話し出した男はスクラップヤードの監視映像に映っていた男が着ていた物と同じ物に見える高性能なスーツとアイウェアを身に纏って居た。
「それは申し訳無いな。なら、手短に話そうか。我々は雇い主が紛失した荷物を探している。彼女が入手した可能性が高い。それを回収出来れば彼女にそれ以上の用事は無い。」
「やっぱりか。彼女自身の身柄が目的だとしたら、随分と手を抜いた仕事振りだと思ったよ。」
奴の話の内容は此方の事前調査から予想出来た内容だった。
「欲しいのは、セリアンの男性が撮ったホロ入りのプロジェクターか?それとも一緒に入ってた有害なメモリか?どっちにしろ、彼女は持って無いぜ。」
「そう言うからには、何処に有るか君は知っているのかい?出来れば穏便に聞きたいのだが。」
俺がセリアンの名前を出した途端に、奴等の雰囲気が更に物騒な物に成った。
「ああ、勿論だ。それが有る所に案内する。そっちが望むなら今すぐにでも行っても良いが。その前に仲間と通信して情報の共有をしたい。それに、そろそろ痛み止めが切れそうだから、治療を受けたい。」
「分かった、治療は此方の衛生兵が行おう。
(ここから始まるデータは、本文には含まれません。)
Resistance-Nodulation-Cell Division (RND) TCDB:2.A.60.1.14 | Bicarbonate [cytosol] + Tauroursodeoxycholate [extracellular space] + S-Glutathionyl-Ethacrynic-Acid [cytosol] → Bicarbonate [extracellular space] + Tauroursodeoxycholate [cytosol] + S-Glutathionyl-Ethacrynic-Acid [extracellular space] | several | - | Slco1a5 | -
Resistance-Nodulation-Cell Division (RND) TCDB:2.A.60.1.14 | Bicarbonate [cytosol] + Glycoursodeoxycholate [extracellular space] + Glutathionyl-Leuc4 [cytosol] → Bicarbonate [extracellular space] + Glycoursodeoxycholate [cytosol] + Glutathionyl-Leuc4 [extracellular space] | several | - | Slco1a5 | -
Resistance-Nodulation-Cell Division (RND) TCDB:2.A.60.1.14 | Bicarbonate [cytosol] + Glycoursodeoxycholate [extracellular space] + 1-(S-Glutathionyl)-2,4-Dinitrobenzene [cytosol] → Bicarbonate [extracellular space] + Glycoursodeoxycholate [cytosol] + 1-(S-Glutathionyl)-2,4-Dinitrobenzene [extracellular space] | several | - | Slco1a5 | -
Resistance-Nodulation-Cell Division (RND) TCDB:2.A.60.1.14 | Bicarbonate [cytosol] + Glycoursodeoxycholate [extracellular space] + S-Glutathionyl-Ethacrynic-Acid [cytosol] → Bicarbonate [extracellular space] + Glycoursodeoxycholate [cytosol] + S-Glutathionyl-Ethacrynic-Acid [extracellular space] | several | - | Slco1a5 | -
Resistance-Nodulation-Cell Division (RND) TCDB:2.A.60.1.14 | Bicarbonate [cytosol] + Glutathionyl-Leuc4 [cytosol] + Sulfoglycolithocholate [extracellular space] → Bicarbonate [extracellular space] + Glutathionyl-Leuc4 [extracellular space] + Sulfoglycolithocholate [cytosol] | several | - | Slco1a5 | -
Resistance-Nodulation-Cell Division (RND) TCDB:2.A.60.1.14 | Bicarbonate [cytosol] + 1-(S-Glutathionyl)-2,4-Dinitrobenzene [cytosol] + Sulfoglycolithocholate [extracellular space] → Bicarbonate [extracellular space] + 1-(S-Glutathionyl)-2,4-Dinitrobenzene [extracellular space] + Sulfoglycolithocholate [cytosol] | several | - | Slco1a5 | -
Resistance-Nodulation-Cell Division (RND) TCDB:2.A.60.1.14 | Bicarbonate [cytosol] + S-Glutathionyl-Ethacrynic-Acid [cytosol] + Sulfoglycolithocholate [extracellular space] → Bicarbonate [extracellular space] + S-Glutathionyl-Ethacrynic-Acid [extracellular space] + Sulfoglycolithocholate [cytosol] | several | - | Slco1a5 | -
Resistance-Nodulation-Cell Division (RND) TCDB:2.A.60.1.14 | Bicarbonate [cytosol] + Glutathionyl-Leuc4 [cytosol] + Sulfotaurolithocholate [extracellular space] → Bicarbonate [extracellular space] + Glutathionyl-Leuc4 [extracellular space] + Sulfotaurolithocholate [cytosol] | several | - | Slco1a5 | -
Resistance-Nodulation-Cell Division (RND) TCDB:2.A.60.1.14 | Bicarbonate [cytosol] + 1-(S-Glutathionyl)-2,4-Dinitrobenzene [cytosol] + Sulfotaurolithocholate [extracellular space] → Bicarbonate [extracellular space] + 1-(S-Glutathionyl)-2,4-Dinitrobenzene [extracellular space] + Sulfotaurolithocholate [cytosol] | several | - | Slco1a5 | -
Resistance-Nodulation-Cell Division (RND) TCDB:2.A.60.1.14 | Bicarbonate [cytosol] + S-Glutathionyl-Ethacrynic-Acid [cytosol] + Sulfotaurolithocholate [extracellular space] → Bicarbonate [extracellular space] + S-Glutathionyl-Ethacrynic-Acid [extracellular space] + Sulfotaurolithocholate [cytosol] | several | - | Slco1a5 | -
Resistance-Nodulation-Cell Division (RND) TCDB:2.A.60.1.14 | Bicarbonate [cytosol] + Sulfochenodeoxycholate [extracellular space] + Glutathionyl-Leuc4 [cytosol] → Bicarbonate [extracellular space] + Sulfochenodeoxycholate [cytosol] + Glutathionyl-Leuc4 [extracellular space] | several | - | Slco1a5 | -
Resistance-Nodulation-Cell Division (RND) TCDB:2.A.60.1.14 | Bicarbonate [cytosol] + Sulfochenodeoxycholate [extracellular space] + 1-(S-Glutathionyl)-2,4-Dinitrobenzene [cytosol] → Bicarbonate [extracellular space] + Sulfochenodeoxycholate [cytosol] + 1-(S-Glutathionyl)-2,4-Dinitrobenzene [extracellular space] | several | - | Slco1a5 | -
Resistance-Nodulation-Cell Division (RND) TCDB:2.A.60.1.14 | Bicarbonate [cytosol] + Sulfochenodeoxycholate [extracellular space] + S-Glutathionyl-Ethacrynic-Acid [cytosol] → Bicarbonate [extracellular space] + Sulfochenodeoxycholate [cytosol] + S-Glutathionyl-Ethacrynic-Acid [extracellular space] | several | - | Slco1a5 | -
Resistance-Nodulation-Cell Division (RND) TCDB:2.A.60.1.14 | Bicarbonate [cytosol] + Bilirubin [extracellular space] + Glutathionyl-Leuc4 [cytosol] → Bicarbonate [extracellular space] + Bilirubin [cytosol] + Glutathionyl-Leuc4 [extracellular space] | several | - | Slco1a5 | -
Resistance-Nodulation-Cell Division (RND) TCDB:2.A.60.1.14 | Bicarbonate [cytosol] + Bilirubin [extracellular space] + 1-(S-Glutathionyl)-2,4-Dinitrobenzene [cytosol] → Bicarbonate [extracellular space] + Bilirubin [cytosol] + 1-(S-Glutathionyl)-2,4-Dinitrobenzene [extracellular space] | several | - | Slco1a5 | -
Resistance-Nodulation-Cell Division (RND) TCDB:2.A.60.1.14 | Bicarbonate [cytosol] + Bilirubin [extracellular space] + S-Glutathionyl-Ethacrynic-Acid [cytosol] → Bicarbonate [extracellular space] + Bilirubin [cytosol] + S-Glutathionyl-Ethacrynic-Acid [extracellular space] | several | - | Slco1a5 | -
Resistance-Nodulation-Cell Division (RND) TCDB:2.A.60.1.14 | Bicarbonate [cytosol] + L-Thyroxine [extracellular space] + Glutathionyl-Leuc4 [cytosol] → Bicarbonate [extracellular space] + L-Thyroxine [cytosol] + Glutathionyl-Leuc4 [extracellular space] | several | - | Slco1a5 | -
T4 transport via facilitated diffusion | L-Thyroxine [extracellular space] ⇌ L-Thyroxine [cytosol] | several | - | Slc16a2 | -
Resistance-Nodulation-Cell Division (RND) TCDB:2.A.60.1.14 | Bicarbonate [cytosol] + L-Thyroxine [extracellular space] + 1-(S-Glutathionyl)-2,4-Dinitrobenzene [cytosol] → Bicarbonate [extracellular space] + L-Thyroxine [cytosol] + 1-(S-Glutathionyl)-2,4-Dinitrobenzene [extracellular space] | several | - | Slco1a5 | -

それが済み次第、案内を頼めるかな?」
俺は男の問いに頷いて見せると、男は傍に控えて居た部下の一人に目配せをする。
それを受けた人物は直ぐに俺の側へ歩いて近寄り、携帯式生体スキャナーを取り出した。
俺は手近な椅子を引き寄せて座り込み患部が見える様に腕を上げると、同時に患部周辺のスーツが解除されて外部に晒され、傷口が目視で確認出来る様に成った。
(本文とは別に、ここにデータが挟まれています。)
[Further reactions]
Acetyl-CoA => Malonyl-CoA. ATP + Acetyl-CoA + HCO3- <=> ADP + Orthophosphate + Malonyl-CoA (R00742, EC 6.4.1.2). Catalysed by acetyl-CoA/propionyl-CoA/long-chain acyl-CoA carboxylase, biotin carboxylase, biotin carboxyl carrier protein: HX89_10505; acetyl-CoA/propionyl-CoA carboxylase carboxyl transferase subunit: HX89_08990.
Acetoacetyl-CoA <=> Acetyl-CoA. 2 Acetyl-CoA <=> CoA + Acetoacetyl-CoA (R00238, EC 2.3.1.9). Catalysed by acetyl-CoA C-acetyltransferase: HX89_03600, HX89_04940, HX89_11155.
Phosphoenolpyruvate => Oxaloacetate. Orthophosphate + Oxaloacetate <=> H2O + Phosphoenolpyruvate + CO2 (R00345, EC 4.1.1.31). Catalysed by phosphoenolpyruvate carboxylase: HX89_02940.
(2S)-Ethylmalonyl-CoA <=> (2R)-Ethylmalonyl-CoA (R09979, EC 5.1.99.1). Catalysed by methylmalonyl-CoA/ethylmalonyl-CoA epimerase: HX89_04935.
Pyruvate => Oxaloacetate. ATP + Pyruvate + HCO3- <=> ADP + Orthophosphate + Oxaloacetate (R00344, EC 6.4.1.1). Catalysed by pyruvate carboxylase: HX89_09995.
Hydrogen peroxide => Oxygen. 2 Hydrogen peroxide <=> Oxygen + 2 H2O (R00009, EC 1.11.1.6). Catalysed by catalase: HX89_02320.
Glycine => L-Serine. 5,10-Methylenetetrahydrofolate + Glycine + H2O <=> Tetrahydrofolate + L-Serine (R00945, EC 2.1.2.1). Catalysed by glycine hydroxymethyltransferase: HX89_04805.
Acetate => Acetyl-CoA. ATP + Acetate + CoA <=> AMP + Diphosphate + Acetyl-CoA (R00235, EC 6.2.1.1). Catalysed by acetyl-CoA synthetase: HX89_12675, HX89_12785.
Formate + Tetrahydrofolate => 10-Formyltetrahydrofolate. Tetrahydrofolate + Formate + ATP <=> ADP + Orthophosphate + 10-Formyltetrahydrofolate (R00943, EC 6.3.4.3). Catalysed by formate--tetrahydrofolate ligase: HX89_13480.
10-Formyltetrahydrofolate => 5,10-Methenyltetrahydrofolate. 5,10-Methenyltetrahydrofolate + H2O <=> 10-Formyltetrahydrofolate + H+ (R01655, EC 3.5.4.9). Catalysed by methylenetetrahydrofolate dehydrogenase (NADP+) / methenyltetrahydrofolate cyclohydrolase: HX89_10780.
5,10-Methenyltetrahydrofolate => 5,10-Methylenetetrahydrofolate. 5,10-Methylenetetrahydrofolate + NADP+ <=> 5,10-Methenyltetrahydrofolate + NADPH (R01220, EC 1.5.1.5). Catalysed by methylenetetrahydrofolate dehydrogenase (NADP+) / methenyltetrahydrofolate cyclohydrolase: HX89_10780.
Propanoyl-CoA => Propenoyl-CoA. Propanoyl-CoA + Oxygen <=> Propenoyl-CoA + Hydrogen peroxide (R12356, EC 1.3.3.6). Catalysed by acyl-CoA oxidase: HX89_03590.
3-Oxopropanoate => Acetyl-CoA. 3-Oxopropanoate + CoA + NAD+ <=> Acetyl-CoA + CO2 + NADH + H+ (R00705, EC 1.2.1.18, 1.2.1.27). Catalysed by malonate-semialdehyde dehydrogenase (acetylating) / methylmalonate-semialdehyde dehydrogenase: HX89_01185.
3-Oxopropanoate => Acetyl-CoA. 3-Oxopropanoate + CoA + NADP+ <=> Acetyl-CoA + CO2 + NADPH + H+ (R00706, EC 1.2.1.18). Catalysed by malonate-semialdehyde dehydrogenase (acetylating) / methylmalonate-semialdehyde dehydrogenase: HX89_01185.
D-Ribose 5-phosphate <=> 5-Phospho-alpha-D-ribose 1-diphosphate. ATP + D-Ribose 5-phosphate <=> AMP + 5-Phospho-alpha-D-ribose 1-diphosphate (R01049, EC 2.7.6.1). Catalysed by ribose-phosphate pyrophosphokinase: HX89_11230.
(Z)-But-2-ene-1,2,3-tricarboxylate <=> (2S,3R)-3-Hydroxybutane-1,2,3-tricarboxylate. (2S,3R)-3-Hydroxybutane-1,2,3-tricarboxylate <=> (Z)-But-2-ene-1,2,3-tricarboxylate + H2O (R04425, EC 4.2.1.99). Catalysed by aconitate hydratase A / 2-methylisocitrate dehydratase: acnA.
Pyruvate => Acetyl-CoA. Pyruvate + CoA + NAD+ <=> Acetyl-CoA + CO2 + NADH + H+ (R00209, EC 1.2.1.104). Catalysed by pyruvate dehydrogenase E1 component: HX89_08960; dihydrolipoyl dehydrogenase: HX89_08695; pyruvate dehydrogenase E2 component (dihydrolipoyllysine-residue acetyltransferase): HX89_06035.
Butanoyl-CoA => Crotonoyl-CoA. Butanoyl-CoA + FAD <=> FADH2 + Crotonoyl-CoA (R01175, EC 1.3.3.6). Catalysed by acyl-CoA oxidase: HX89_03590.
(S)-3-Hydroxybutanoyl-CoA <=> Acetoacetyl-CoA. (S)-3-Hydroxybutanoyl-CoA + NADP+ <=> Acetoacetyl-CoA + NADPH + H+ (R01976, EC 1.1.1.157). Catalysed by 3-hydroxybutyryl-CoA dehydrogenase: HX89_04890.
2-Oxoglutarate => Succinyl-CoA. 2-Oxoglutarate + CoA + NAD+ <=> Succinyl-CoA + CO2 + NADH + H+ (R08549, EC 1.2.1.105). Catalysed by dihydrolipoyl dehydrogenase: HX89_08695; multifunctional 2-oxoglutarate metabolism enzyme: kgd.
alpha-D-Glucose 6-phosphate <=> beta-D-Fructose 6-phosphate (R02740, EC 5.3.1.9). Catalysed by glucose-6-phosphate isomerase: HX89_07755.
L-Serine => Ammonia + Pyruvate. L-Serine <=> Pyruvate + Ammonia (R00220, EC 4.3.1.17, 4.3.1.19). Catalysed by L-serine dehydratase: HX89_09540; threonine dehydratase: HX89_13615.
Formate => CO2. Formate + NAD+ <=> H+ + CO2 + NADH (R00519, EC 1.17.1.9). Catalysed by formate dehydrogenase major subunit: HX89_02635, HX89_02640; formate dehydrogenase iron-sulfur subunit: HX89_02645.
D-Gluconic acid => 6-Phospho-D-gluconate. ATP + D-Gluconic acid <=> ADP + 6-Phospho-D-gluconate (R01737, EC 2.7.1.12). Catalysed by gluconokinase: HX89_12470.
Formaldehyde => Formate. Formaldehyde + NAD+ + H2O <=> Formate + NADH + H+ (R00604, EC 1.2.1.46). Catalysed by glutathione-independent formaldehyde dehydrogenase: HX89_02960.

[Other genes on the map]
HX89_07545: theronine dehydrogenase [K22969; EC 1.1.1.47]

[Modules complete in this genome]
Serine biosynthesis, glycerate-3P => serine (M00020)
Cysteine biosynthesis, serine => cysteine (M00021)
Citrate cycle, first carbon oxidation, oxaloacetate => 2-oxoglutarate (M00010)
Citrate cycle, second carbon oxidation, 2-oxoglutarate => oxaloacetate (M00011)
Glyoxylate cycle (M00012)
Glycolysis, core module involving three-carbon compounds (M00002)
Pentose phosphate pathway (Pentose phosphate cycle) (M00004)
PRPP biosynthesis, ribose-5P => PRPP (M00005)
Pentose phosphate pathway, oxidative phase, glucose-6P => ribulose-5P (M00006)
Glycolysis (Embden-Meyerhof pathway), glucose => pyruvate (M00001)
Pentose phosphate pathway, non-oxidative phase, fructose-6P => ribose-5P (M00007)
Citrate cycle (TCA cycle, Krebs cycle) (M00009)
Glycine cleavage system (M00621)
Phosphate acetyltransferase-acetate kinase pathway, acetyl-CoA => acetate (M00579)
CAM (Crassulacean acid metabolism), dark (M00168)
Pyruvate oxidation, pyruvate => acetyl-CoA (M00307)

傷口周辺は刺されたナイフよりも少し多きく肉が盛り上がり、急速に塞がれた事が見て取れる。
俺が身を捩って傷口を見ていると、スキャンの邪魔に思ったのか姿勢を無言で正された。
治療を始めた衛生兵の手際は非常に良く、気付いた時には幹部の麻酔を打たれており、直ぐに疼くような痛みや熱さが引いて行く。
麻酔の効き具合をスキャンで確認した後の手順は、彼がカッターナイフの様な機構をしたメスを取り出したので、見るのを止めて顔を正面へ向けた。
「直ぐに処置は済みそうかな?」
「ええ、この程度で有れば直ぐに治す事が出来ます。初期の処置が良かったので、後遺症も心配ありません。」
俺は治療に当たる人物が女性で有る事に声で気付き、少し驚きつつも視線の置き所を探す。何故なら、正面にはそれまで俺にブラスターやナイフを向けて来た相手が居るからだ。
「処置されてる間に仲間へ連絡したいのだが?」
「おっと、すまないね。直ぐにジャミングを解除するよ。」
視線を彷徨わせていた所、とおとおリーダー格の男と目が合ったので、通信の件を確認して自分が感じる気まずさを誤魔化した。
その後は治療を受ける事に集中し、ジャミングが解除されるまで眼を瞑り、同じ事態に陥らない様にする。